La prima pala è stata ultimata, le successive quattro saranno installate nell’arco di poche settimane.
Per luglio è prevista la messa in funzione a pieno regime. I lavori fanno parte del progetto molto più ampio di parco eolico per produrre energia pulita, partito nel 2003.

“All’inizio si parlava di 160 euro ogni megawatt – spiega il sindaco di Arlena Publio Cascianelli -,
ora siamo arrivati a circa 66, per via di una serie di restrizioni ministeriale. Gli introiti, quindi, sono
molto ridimensionati, ma per un piccolo paese come il nostro è sempre qualcosa di positivo. Ad
oggi, secondo le stime, si parla in pratica di un incasso di circa 40mila euro l’anno”.
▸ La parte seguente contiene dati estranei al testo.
R_translation_elongation_TU1G1R_1226_llmg_0964 | 6 A_charged_in_tRNA_Ala_GCA_elongated + 3 A_charged_in_tRNA_Ala_GCC_elongated + 2 A_charged_in_tRNA_Ala_GCG_elongated + 4 A_charged_in_tRNA_Ala_GCU_elongated + C_charged_in_tRNA_Cys_UGU_elongated + 2 D_charged_in_tRNA_Asp_GAC_elongated + 15 D_charged_in_tRNA_Asp_GAU_elongated + 15 E_charged_in_tRNA_Glu_GAA_elongated + 5 E_charged_in_tRNA_Glu_GAG_elongated + 4 F_charged_in_tRNA_Phe_UUC_elongated + 12 F_charged_in_tRNA_Phe_UUU_elongated + 3 G_charged_in_tRNA_Gly_GGA_elongated + G_charged_in_tRNA_Gly_GGC_elongated + 3 G_charged_in_tRNA_Gly_GGG_elongated + 10 G_charged_in_tRNA_Gly_GGU_elongated + H_charged_in_tRNA_His_CAC_elongated + 3 H_charged_in_tRNA_His_CAU_elongated + I_charged_in_tRNA_Ile_AUA_elongated + 7 I_charged_in_tRNA_Ile_AUC_elongated + 12 I_charged_in_tRNA_Ile_AUU_elongated + 17 K_charged_in_tRNA_Lys_AAA_elongated + 5 K_charged_in_tRNA_Lys_AAG_elongated + L_charged_in_tRNA_Leu_CUA_elongated + L_charged_in_tRNA_Leu_CUC_elongated + L_charged_in_tRNA_Leu_CUG_elongated + 6 L_charged_in_tRNA_Leu_CUU_elongated + 6 L_charged_in_tRNA_Leu_UUA_elongated + 8 L_charged_in_tRNA_Leu_UUG_elongated + 8 charged_in_tRNA_Met_AUG_elongated + 3 N_charged_in_tRNA_Asn_AAC_elongated + 15 N_charged_in_tRNA_Asn_AAU_elongated + 7 P_charged_in_tRNA_Pro_CCA_elongated + 4 P_charged_in_tRNA_Pro_CCU_elongated + 13 Q_charged_in_tRNA_Gln_CAA_elongated + 4 Q_charged_in_tRNA_Gln_CAG_elongated + R_charged_in_tRNA_Arg_AGA_elongated + 2 R_charged_in_tRNA_Arg_CGA_elongated + 7 R_charged_in_tRNA_Arg_CGU_elongated + S_charged_in_tRNA_Ser_AGC_elongated + S_charged_in_tRNA_Ser_AGU_elongated + 3 S_charged_in_tRNA_Ser_UCA_elongated + 4 S_charged_in_tRNA_Ser_UCU_elongated + 6 T_charged_in_tRNA_Thr_ACA_elongated + T_charged_in_tRNA_Thr_ACC_elongated + 2 T_charged_in_tRNA_Thr_ACG_elongated + 4 T_charged_in_tRNA_Thr_ACU_elongated + 3 V_charged_in_tRNA_Val_GUA_elongated + 5 V_charged_in_tRNA_Val_GUC_elongated + V_charged_in_tRNA_Val_GUG_elongated + 7 V_charged_in_tRNA_Val_GUU_elongated + 6 W_charged_in_tRNA_Trp_UGG_elongated + 3 Y_charged_in_tRNA_Tyr_UAC_elongated + 12 Y_charged_in_tRNA_Tyr_UAU_elongated + TU1G1R_1226_llmg_0964_initiated => 278 H2O + TU1G1R_1226_llmg_0964_elongated | cytosol | - | ribosome_70S_c | -
R_translation_termination_TU1G1R_1226_llmg_0964 | H2O + GTP C10H12N5O14P3 + TU1G1R_1226_llmg_0964_elongated => H+ + Phosphate + GDP C10H12N5O11P2 + llmg_0964_nascent | cytosol | - | RFRrf_UAA_UAG_Enzyme_c | -
R_translation_elongation_TU1G1R_1232_llmg_0970 | 2 A_charged_in_tRNA_Ala_GCA_elongated + A_charged_in_tRNA_Ala_GCC_elongated + 6 A_charged_in_tRNA_Ala_GCU_elongated + D_charged_in_tRNA_Asp_GAC_elongated + D_charged_in_tRNA_Asp_GAU_elongated + 13 E_charged_in_tRNA_Glu_GAA_elongated + 7 F_charged_in_tRNA_Phe_UUU_elongated + 7 G_charged_in_tRNA_Gly_GGA_elongated + G_charged_in_tRNA_Gly_GGU_elongated + 4 H_charged_in_tRNA_His_CAU_elongated + I_charged_in_tRNA_Ile_AUA_elongated + 9 I_charged_in_tRNA_Ile_AUU_elongated + 6 K_charged_in_tRNA_Lys_AAA_elongated + 2 K_charged_in_tRNA_Lys_AAG_elongated + L_charged_in_tRNA_Leu_CUG_elongated + 3 L_charged_in_tRNA_Leu_CUU_elongated + 2 L_charged_in_tRNA_Leu_UUA_elongated + L_charged_in_tRNA_Leu_UUG_elongated + charged_in_tRNA_Met_AUG_elongated + 5 N_charged_in_tRNA_Asn_AAU_elongated + 2 P_charged_in_tRNA_Pro_CCA_elongated + 4 Q_charged_in_tRNA_Gln_CAA_elongated + 2 R_charged_in_tRNA_Arg_CGU_elongated + S_charged_in_tRNA_Ser_AGC_elongated + 3 S_charged_in_tRNA_Ser_AGU_elongated + 3 S_charged_in_tRNA_Ser_UCA_elongated + 2 T_charged_in_tRNA_Thr_ACC_elongated + 3 T_charged_in_tRNA_Thr_ACG_elongated + T_charged_in_tRNA_Thr_ACU_elongated + 2 V_charged_in_tRNA_Val_GUC_elongated + V_charged_in_tRNA_Val_GUG_elongated + 4 W_charged_in_tRNA_Trp_UGG_elongated + Y_charged_in_tRNA_Tyr_UAU_elongated + TU1G1R_1232_llmg_0970_initiated => 103 H2O + TU1G1R_1232_llmg_0970_elongated | cytosol | - | ribosome_70S_c | -
One subsystem of iMT1026 (desmondlun/MOST), a genome-scale metabolic model of an organism or community that the file does not name: 5 reactions.

1. D-arabinitol dehydrogenase (D-xyulose-forming), EC 1.1.1.11
   H+ + NADH + D-Xylulose -> NAD+ + D-Arabitol  (cytosol)

2. beta-D-Glucose:NADP+ 1-oxoreductase
   beta-D-Glucose + NADP -> H+ + NADPH + D-Glucono-1,5-lactone  (cytosol)

3. spontaneous conversion
   H2O + D-Glucono-1,5-lactone <-> H+ + D-gluconate  (cytosol)

4. gluconokinase, EC 2.7.1.12
   ATP + D-gluconate -> H+ + ADP + 6-Phospho-D-gluconate  (cytosol)

5. phosphoribosylpyrophosphate synthetase, EC 2.7.6.1
   ATP + alpha-D-Ribose 5-phosphate <-> H+ + AMP + 5-Phospho-alpha-D-ribose 1-diphosphate  (cytosol)

Subsystem: Pentose phosphate pathway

Soldi che fanno comodo e, inoltre, energia pulita per il paese. “Nessuno, da quello che so, si è lamentato – aggiunge Publio Cascianelli – per i lavori in corso. Le pale sorgeranno in una zona lontana dal centro, nell’area sud, che non disturba affatto”.

Dopo le cinque pale di Arlena di Castro che, come annuncia il sindaco, andranno a pieno regime già
dall’inizio di luglio, sarà anche la volta del comune vicino Tessennano, dove ne sono previste altre
quattro.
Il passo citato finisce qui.